Segment Open
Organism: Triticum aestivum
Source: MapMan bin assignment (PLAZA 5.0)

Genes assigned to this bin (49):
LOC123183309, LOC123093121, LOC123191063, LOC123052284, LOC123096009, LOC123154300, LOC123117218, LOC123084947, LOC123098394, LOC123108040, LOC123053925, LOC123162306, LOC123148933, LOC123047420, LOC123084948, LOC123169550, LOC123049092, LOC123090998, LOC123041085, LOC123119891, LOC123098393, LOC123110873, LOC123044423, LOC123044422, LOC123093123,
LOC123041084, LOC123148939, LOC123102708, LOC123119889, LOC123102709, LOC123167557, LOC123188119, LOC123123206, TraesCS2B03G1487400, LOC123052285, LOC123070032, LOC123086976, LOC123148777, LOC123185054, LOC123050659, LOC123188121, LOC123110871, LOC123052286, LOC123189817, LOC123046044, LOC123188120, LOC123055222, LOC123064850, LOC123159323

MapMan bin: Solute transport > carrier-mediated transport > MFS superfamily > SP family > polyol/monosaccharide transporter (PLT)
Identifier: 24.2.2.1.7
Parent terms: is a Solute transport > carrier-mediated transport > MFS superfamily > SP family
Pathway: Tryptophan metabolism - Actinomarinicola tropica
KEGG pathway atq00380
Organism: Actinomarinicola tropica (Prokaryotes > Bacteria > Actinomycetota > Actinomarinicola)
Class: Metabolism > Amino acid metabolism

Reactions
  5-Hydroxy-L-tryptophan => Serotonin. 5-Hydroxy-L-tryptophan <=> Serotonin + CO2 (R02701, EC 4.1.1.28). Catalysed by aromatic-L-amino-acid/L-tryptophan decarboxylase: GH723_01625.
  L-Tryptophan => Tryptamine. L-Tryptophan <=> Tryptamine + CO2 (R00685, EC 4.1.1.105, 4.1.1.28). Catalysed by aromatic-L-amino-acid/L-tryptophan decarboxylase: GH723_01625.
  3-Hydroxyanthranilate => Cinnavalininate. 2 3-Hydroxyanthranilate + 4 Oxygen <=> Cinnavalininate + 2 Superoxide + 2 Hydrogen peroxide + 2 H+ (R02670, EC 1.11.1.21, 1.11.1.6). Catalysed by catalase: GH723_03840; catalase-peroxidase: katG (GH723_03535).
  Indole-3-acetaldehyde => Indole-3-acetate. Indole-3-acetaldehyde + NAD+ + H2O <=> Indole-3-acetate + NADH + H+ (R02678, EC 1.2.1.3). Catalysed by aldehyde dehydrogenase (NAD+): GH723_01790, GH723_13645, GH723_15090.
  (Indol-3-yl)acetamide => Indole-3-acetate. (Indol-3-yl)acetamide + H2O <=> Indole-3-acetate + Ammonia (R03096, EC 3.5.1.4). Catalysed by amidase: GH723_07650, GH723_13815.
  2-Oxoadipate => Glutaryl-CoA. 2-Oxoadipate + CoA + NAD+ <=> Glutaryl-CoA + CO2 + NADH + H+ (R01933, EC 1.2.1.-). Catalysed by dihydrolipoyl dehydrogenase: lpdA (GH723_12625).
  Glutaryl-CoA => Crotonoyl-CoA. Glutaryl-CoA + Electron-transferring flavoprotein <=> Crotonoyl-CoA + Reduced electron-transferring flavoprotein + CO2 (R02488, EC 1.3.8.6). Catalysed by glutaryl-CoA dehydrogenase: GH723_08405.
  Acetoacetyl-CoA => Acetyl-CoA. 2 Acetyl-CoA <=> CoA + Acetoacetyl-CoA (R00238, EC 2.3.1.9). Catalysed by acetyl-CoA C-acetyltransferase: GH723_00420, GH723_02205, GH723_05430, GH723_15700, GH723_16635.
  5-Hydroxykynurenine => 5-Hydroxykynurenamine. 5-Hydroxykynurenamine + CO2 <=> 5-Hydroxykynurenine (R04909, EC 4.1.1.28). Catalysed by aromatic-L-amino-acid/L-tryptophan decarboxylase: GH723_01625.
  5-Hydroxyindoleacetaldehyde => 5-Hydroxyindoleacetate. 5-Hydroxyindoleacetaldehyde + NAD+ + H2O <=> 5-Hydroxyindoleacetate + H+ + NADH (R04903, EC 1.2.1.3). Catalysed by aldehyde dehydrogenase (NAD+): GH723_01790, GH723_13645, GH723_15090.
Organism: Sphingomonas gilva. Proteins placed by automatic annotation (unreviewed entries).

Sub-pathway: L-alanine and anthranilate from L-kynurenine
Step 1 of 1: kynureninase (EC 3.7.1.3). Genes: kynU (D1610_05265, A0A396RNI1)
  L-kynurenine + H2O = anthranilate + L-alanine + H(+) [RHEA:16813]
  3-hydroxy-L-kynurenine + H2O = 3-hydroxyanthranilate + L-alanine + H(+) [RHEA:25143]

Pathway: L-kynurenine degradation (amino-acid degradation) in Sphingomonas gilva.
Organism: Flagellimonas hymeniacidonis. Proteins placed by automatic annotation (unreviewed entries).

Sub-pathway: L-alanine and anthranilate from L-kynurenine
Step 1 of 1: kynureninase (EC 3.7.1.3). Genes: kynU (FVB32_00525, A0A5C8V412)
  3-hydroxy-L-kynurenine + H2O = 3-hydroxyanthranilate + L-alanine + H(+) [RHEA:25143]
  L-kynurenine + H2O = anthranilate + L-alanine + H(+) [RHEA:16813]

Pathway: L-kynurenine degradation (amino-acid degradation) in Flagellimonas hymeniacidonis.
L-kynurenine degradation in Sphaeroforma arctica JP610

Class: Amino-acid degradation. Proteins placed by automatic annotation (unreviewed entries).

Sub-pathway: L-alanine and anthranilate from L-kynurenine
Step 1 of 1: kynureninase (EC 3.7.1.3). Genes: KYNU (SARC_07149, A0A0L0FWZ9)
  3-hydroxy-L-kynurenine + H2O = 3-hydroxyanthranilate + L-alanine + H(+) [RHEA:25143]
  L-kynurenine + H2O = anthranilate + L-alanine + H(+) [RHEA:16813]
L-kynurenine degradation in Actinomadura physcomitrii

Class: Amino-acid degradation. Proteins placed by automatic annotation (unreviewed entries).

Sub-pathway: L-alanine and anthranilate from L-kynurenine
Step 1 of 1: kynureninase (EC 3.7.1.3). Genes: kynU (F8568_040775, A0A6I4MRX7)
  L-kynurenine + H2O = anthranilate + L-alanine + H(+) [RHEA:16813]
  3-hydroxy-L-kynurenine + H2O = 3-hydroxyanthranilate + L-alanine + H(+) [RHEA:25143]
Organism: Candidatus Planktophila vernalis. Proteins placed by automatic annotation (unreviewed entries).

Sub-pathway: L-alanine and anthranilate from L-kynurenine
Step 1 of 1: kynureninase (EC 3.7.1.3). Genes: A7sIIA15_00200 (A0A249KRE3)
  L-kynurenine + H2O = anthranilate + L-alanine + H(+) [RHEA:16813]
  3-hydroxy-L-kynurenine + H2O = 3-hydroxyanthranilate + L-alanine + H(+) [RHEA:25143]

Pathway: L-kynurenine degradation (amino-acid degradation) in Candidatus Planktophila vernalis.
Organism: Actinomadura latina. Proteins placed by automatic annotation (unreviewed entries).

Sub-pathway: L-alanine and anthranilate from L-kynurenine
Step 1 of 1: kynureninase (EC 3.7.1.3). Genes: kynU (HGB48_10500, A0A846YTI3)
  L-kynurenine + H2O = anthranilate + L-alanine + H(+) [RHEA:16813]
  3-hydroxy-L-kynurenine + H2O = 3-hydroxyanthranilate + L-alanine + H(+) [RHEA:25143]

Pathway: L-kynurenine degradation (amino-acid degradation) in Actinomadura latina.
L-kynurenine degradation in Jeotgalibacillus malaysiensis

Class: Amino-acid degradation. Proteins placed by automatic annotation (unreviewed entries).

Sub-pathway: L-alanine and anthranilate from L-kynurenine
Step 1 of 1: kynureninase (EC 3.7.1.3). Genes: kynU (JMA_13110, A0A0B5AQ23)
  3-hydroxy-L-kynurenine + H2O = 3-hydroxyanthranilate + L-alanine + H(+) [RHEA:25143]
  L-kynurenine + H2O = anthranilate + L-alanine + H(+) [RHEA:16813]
Segment Closed
Segment Open
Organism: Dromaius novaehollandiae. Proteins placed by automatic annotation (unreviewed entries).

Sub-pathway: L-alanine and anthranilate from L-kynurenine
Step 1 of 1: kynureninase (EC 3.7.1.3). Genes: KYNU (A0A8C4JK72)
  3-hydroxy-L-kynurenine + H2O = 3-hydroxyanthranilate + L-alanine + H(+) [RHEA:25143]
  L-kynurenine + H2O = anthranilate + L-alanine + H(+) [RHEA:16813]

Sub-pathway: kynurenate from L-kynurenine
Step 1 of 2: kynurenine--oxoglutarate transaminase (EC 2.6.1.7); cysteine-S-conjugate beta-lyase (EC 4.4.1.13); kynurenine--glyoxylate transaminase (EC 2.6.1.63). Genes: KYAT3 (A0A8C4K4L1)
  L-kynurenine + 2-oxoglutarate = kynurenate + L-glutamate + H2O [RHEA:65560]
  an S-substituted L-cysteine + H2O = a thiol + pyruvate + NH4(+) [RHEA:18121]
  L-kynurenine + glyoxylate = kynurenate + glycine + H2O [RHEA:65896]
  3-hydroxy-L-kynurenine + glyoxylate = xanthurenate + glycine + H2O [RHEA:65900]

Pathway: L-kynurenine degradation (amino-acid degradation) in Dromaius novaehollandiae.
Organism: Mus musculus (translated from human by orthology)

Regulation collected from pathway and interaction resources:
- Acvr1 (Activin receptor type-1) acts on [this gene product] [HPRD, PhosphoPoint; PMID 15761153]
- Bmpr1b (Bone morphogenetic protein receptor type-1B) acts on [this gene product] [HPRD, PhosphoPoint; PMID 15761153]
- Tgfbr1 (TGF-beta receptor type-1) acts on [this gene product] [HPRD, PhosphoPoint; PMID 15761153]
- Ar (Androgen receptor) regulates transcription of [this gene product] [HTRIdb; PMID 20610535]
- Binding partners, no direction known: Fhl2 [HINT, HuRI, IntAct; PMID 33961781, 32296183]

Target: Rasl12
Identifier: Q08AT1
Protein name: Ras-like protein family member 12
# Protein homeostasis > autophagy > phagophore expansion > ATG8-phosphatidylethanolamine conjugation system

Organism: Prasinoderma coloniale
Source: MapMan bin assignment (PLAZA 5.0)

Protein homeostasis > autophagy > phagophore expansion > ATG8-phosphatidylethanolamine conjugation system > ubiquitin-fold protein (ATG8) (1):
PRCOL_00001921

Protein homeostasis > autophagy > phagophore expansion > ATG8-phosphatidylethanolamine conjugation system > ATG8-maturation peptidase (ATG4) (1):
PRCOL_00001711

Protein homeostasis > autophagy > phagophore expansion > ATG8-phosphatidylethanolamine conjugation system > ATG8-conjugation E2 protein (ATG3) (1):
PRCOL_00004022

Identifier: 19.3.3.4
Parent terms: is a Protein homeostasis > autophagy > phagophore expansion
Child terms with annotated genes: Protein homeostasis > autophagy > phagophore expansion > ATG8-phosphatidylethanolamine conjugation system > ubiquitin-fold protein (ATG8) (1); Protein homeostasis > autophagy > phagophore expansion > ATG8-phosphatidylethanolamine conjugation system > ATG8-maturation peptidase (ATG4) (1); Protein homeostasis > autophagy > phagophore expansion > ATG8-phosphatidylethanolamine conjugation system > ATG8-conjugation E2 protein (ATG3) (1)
Segment Closed
Segment Open
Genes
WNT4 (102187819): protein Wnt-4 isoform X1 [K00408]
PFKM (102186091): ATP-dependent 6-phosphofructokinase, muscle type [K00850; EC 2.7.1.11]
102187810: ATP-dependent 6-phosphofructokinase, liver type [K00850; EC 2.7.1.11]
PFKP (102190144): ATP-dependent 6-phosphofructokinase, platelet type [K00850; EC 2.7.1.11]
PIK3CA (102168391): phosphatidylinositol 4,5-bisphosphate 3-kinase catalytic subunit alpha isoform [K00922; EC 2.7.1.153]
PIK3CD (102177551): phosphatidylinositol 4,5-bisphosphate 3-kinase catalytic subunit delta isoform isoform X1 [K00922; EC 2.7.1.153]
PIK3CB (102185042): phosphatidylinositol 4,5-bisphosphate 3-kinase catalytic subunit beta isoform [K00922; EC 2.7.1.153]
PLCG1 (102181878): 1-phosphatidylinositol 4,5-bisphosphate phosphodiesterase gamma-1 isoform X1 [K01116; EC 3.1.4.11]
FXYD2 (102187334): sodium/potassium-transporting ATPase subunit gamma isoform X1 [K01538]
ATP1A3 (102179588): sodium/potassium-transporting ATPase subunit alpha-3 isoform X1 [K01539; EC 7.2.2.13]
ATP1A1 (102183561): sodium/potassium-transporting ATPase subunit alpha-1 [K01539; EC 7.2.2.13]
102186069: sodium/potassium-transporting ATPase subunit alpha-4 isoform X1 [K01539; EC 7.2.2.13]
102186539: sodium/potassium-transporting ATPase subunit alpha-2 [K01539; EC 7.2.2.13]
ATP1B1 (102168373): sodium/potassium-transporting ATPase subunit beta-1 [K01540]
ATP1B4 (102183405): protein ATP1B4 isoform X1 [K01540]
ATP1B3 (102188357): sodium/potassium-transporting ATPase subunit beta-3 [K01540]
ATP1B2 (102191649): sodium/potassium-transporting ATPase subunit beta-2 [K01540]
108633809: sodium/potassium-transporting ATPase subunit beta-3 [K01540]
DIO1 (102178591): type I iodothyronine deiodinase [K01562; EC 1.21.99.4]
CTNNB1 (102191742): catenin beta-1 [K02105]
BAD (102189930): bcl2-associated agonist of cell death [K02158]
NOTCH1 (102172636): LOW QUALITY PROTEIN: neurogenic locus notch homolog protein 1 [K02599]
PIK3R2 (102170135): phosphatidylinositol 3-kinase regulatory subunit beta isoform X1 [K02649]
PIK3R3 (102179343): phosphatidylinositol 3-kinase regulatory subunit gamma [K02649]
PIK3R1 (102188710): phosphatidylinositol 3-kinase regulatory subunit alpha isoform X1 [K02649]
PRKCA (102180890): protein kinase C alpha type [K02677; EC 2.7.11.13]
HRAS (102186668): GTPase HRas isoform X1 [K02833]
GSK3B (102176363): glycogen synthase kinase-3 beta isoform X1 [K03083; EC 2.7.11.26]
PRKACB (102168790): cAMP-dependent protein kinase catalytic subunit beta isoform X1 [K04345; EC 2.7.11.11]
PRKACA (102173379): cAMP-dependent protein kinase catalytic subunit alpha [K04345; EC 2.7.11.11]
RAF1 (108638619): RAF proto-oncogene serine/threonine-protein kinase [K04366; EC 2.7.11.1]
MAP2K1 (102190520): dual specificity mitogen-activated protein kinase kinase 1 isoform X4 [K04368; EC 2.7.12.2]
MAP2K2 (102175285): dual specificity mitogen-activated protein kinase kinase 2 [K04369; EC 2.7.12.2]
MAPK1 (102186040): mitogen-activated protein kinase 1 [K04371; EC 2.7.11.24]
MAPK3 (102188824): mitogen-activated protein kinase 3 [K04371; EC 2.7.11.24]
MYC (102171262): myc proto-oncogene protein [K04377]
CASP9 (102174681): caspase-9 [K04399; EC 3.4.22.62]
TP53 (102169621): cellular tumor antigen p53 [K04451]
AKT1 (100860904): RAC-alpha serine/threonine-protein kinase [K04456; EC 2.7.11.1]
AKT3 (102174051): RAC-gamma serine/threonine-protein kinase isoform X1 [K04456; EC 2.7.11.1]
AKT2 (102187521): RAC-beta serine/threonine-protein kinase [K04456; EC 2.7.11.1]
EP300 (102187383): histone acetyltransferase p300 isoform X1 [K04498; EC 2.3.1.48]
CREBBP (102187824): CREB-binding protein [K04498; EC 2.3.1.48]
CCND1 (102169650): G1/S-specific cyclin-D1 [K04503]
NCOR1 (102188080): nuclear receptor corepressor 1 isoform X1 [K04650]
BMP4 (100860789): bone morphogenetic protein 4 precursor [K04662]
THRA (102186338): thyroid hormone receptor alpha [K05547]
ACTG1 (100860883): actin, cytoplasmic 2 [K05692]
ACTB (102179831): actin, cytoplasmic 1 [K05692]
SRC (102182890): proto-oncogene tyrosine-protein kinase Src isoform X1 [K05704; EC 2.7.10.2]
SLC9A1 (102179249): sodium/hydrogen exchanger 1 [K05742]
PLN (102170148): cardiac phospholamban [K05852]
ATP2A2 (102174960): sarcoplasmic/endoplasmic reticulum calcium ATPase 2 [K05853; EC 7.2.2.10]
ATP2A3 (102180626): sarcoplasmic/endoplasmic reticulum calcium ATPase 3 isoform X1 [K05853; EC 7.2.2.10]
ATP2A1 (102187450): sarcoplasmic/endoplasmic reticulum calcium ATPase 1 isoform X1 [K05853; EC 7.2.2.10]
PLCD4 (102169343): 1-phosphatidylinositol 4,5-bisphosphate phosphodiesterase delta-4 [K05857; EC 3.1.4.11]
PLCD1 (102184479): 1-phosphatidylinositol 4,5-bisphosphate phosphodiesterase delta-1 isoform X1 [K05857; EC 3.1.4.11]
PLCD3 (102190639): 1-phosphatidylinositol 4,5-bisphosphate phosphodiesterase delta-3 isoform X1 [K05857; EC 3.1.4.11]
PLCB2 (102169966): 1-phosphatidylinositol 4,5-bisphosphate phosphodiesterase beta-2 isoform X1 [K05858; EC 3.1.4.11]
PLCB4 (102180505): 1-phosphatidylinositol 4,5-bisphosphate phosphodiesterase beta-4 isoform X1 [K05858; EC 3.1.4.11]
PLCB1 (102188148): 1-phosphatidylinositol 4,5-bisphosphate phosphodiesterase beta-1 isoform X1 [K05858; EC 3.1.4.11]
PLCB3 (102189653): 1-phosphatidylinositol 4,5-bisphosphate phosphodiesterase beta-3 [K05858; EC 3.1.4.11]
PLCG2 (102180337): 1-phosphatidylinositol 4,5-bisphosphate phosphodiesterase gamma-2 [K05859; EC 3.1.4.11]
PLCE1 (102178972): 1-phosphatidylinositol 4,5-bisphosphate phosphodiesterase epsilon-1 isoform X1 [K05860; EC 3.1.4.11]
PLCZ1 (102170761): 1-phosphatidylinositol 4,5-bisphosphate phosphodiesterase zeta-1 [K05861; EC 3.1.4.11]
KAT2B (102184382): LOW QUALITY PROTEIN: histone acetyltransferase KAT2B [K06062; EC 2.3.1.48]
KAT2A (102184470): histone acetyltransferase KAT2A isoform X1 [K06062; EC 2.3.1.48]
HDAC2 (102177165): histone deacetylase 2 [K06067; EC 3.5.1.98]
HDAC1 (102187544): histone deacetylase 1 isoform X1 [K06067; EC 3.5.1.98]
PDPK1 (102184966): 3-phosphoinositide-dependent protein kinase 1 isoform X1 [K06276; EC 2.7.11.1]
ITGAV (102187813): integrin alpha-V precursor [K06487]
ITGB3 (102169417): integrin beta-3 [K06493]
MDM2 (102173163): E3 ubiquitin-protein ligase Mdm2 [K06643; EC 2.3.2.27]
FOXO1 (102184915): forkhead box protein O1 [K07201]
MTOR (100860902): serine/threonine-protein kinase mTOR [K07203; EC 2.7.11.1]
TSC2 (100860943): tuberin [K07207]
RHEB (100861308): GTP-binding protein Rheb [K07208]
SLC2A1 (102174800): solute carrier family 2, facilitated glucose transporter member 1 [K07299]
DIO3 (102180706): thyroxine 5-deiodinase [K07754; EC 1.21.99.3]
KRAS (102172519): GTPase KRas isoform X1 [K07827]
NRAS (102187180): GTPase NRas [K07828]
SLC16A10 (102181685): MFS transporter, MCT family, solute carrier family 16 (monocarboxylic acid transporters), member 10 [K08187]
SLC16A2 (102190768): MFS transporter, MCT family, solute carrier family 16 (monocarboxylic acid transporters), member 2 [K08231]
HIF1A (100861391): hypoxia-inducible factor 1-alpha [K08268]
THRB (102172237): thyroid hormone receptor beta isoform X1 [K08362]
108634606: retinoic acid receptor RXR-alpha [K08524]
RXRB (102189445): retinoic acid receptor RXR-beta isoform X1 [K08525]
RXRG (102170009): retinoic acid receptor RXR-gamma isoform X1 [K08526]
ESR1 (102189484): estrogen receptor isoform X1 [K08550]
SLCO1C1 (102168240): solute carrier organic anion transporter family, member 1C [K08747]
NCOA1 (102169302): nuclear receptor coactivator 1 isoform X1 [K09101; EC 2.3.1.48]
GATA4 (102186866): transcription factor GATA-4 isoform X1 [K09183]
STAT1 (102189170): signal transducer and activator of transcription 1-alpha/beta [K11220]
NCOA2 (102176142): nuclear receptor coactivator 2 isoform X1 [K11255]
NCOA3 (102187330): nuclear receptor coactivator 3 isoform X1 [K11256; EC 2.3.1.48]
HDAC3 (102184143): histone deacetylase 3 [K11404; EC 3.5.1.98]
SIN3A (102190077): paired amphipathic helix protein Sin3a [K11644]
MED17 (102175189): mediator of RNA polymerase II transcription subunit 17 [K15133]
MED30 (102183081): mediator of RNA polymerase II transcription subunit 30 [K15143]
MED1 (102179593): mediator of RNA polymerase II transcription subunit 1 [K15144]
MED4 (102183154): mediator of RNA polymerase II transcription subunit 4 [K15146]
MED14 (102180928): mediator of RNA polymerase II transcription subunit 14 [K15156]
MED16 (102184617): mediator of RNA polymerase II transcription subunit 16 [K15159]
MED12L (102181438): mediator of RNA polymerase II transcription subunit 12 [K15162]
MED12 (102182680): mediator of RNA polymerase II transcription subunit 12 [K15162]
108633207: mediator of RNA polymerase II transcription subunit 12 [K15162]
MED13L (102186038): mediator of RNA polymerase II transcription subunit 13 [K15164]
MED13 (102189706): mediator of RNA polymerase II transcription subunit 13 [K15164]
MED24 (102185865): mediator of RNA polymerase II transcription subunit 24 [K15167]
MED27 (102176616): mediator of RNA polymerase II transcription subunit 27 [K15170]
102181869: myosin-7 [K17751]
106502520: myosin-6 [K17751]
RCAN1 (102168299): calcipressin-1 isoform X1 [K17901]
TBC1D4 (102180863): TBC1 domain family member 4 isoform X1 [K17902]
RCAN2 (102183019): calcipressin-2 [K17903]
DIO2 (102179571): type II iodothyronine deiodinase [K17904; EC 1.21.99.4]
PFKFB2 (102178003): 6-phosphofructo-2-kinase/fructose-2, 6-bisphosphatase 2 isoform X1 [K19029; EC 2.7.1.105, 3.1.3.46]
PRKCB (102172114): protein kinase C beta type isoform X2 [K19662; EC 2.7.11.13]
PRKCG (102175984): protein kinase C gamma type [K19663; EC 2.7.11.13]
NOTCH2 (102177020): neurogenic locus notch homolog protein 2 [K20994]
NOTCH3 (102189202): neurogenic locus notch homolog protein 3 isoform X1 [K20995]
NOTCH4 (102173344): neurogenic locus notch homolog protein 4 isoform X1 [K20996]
Segment Closed
# What to work on:
Return only the lines between the one holding "Organism: Triticum aestivum" and the one holding "Genes assigned to", inclusive, exactly as they appear above.

# Task result:
Organism: Triticum aestivum
Source: MapMan bin assignment (PLAZA 5.0)

Genes assigned to this bin (49):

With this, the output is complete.